[Items listed in a dataset]
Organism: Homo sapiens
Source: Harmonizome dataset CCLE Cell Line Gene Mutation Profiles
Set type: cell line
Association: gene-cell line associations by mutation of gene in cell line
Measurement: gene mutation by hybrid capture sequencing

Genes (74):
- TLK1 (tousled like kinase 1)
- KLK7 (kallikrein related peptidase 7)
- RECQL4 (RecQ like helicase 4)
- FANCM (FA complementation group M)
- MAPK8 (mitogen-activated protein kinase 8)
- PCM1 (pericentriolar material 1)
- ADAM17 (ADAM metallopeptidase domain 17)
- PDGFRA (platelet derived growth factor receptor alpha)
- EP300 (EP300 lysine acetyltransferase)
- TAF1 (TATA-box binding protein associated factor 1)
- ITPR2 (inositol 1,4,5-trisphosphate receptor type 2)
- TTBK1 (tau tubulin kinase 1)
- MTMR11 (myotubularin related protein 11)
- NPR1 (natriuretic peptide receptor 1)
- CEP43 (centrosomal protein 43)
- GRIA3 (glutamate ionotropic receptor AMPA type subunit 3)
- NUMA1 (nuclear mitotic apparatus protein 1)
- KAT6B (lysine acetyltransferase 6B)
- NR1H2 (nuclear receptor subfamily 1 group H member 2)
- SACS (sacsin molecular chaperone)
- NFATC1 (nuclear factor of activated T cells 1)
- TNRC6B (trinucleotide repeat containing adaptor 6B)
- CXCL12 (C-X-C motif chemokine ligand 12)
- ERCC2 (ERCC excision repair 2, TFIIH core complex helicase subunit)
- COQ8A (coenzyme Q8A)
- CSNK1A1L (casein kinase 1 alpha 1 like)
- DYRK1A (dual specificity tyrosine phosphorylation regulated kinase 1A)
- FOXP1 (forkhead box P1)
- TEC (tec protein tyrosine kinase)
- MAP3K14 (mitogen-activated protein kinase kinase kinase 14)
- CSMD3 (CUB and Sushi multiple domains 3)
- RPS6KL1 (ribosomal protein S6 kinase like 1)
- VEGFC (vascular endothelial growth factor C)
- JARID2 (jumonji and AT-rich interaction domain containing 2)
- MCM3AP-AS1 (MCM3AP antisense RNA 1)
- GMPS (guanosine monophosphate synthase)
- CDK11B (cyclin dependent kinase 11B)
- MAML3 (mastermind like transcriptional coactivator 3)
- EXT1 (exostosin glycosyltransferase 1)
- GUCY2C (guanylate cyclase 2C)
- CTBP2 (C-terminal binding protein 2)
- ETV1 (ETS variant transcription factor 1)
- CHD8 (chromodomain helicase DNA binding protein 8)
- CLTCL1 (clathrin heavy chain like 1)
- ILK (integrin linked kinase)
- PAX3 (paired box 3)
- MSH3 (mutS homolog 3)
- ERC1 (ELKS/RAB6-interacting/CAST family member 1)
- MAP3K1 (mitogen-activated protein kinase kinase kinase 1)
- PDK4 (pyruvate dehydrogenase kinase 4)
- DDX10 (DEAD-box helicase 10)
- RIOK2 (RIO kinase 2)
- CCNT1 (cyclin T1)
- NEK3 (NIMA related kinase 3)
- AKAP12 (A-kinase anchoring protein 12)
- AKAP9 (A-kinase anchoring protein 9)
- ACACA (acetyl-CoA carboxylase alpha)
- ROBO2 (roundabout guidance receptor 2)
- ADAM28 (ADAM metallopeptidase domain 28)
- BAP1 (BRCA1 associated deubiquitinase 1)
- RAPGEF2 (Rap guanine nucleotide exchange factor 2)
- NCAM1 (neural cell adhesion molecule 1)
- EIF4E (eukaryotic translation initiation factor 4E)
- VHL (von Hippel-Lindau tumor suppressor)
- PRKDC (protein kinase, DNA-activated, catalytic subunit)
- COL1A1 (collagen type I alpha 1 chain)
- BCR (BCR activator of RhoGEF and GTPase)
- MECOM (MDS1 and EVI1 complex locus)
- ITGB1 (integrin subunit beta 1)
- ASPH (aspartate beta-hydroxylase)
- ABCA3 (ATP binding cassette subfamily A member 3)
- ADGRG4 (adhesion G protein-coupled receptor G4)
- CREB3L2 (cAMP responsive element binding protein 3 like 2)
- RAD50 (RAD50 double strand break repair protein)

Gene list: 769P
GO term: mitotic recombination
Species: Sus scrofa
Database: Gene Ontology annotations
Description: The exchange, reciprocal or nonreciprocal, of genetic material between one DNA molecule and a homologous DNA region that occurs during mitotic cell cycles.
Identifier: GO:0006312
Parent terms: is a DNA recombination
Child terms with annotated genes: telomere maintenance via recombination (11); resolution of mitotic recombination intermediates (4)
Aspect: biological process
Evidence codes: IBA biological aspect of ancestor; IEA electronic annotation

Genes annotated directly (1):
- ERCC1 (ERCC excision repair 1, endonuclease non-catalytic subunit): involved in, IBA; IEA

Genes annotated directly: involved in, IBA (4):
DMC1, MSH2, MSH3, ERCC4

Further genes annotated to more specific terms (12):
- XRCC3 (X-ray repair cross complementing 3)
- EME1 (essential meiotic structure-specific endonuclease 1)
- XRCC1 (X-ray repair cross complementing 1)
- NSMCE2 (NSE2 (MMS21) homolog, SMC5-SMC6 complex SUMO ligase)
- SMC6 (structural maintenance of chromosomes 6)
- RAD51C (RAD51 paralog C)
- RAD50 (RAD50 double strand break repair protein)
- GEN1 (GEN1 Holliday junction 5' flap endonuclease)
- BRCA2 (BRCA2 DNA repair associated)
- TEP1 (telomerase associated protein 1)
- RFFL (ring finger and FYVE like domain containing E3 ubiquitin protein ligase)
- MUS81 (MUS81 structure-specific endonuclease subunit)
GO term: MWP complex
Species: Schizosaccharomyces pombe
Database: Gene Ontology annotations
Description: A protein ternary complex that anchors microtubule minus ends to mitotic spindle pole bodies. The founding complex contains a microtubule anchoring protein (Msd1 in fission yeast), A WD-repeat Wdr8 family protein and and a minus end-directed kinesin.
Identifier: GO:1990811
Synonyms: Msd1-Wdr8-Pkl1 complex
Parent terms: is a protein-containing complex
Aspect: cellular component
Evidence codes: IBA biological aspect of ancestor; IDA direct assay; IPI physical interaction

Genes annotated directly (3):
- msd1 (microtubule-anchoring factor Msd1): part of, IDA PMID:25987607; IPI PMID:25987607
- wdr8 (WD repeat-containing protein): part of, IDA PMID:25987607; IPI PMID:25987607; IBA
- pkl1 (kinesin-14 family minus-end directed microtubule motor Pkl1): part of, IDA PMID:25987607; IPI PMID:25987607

■ **Aim of the task**: The job here is to find each line above with the word "catalytic" and copy it.

■ **Response to the task**:
- PRKDC (protein kinase, DNA-activated, catalytic subunit)
- ERCC1 (ERCC excision repair 1, endonuclease non-catalytic subunit): involved in, IBA; IEA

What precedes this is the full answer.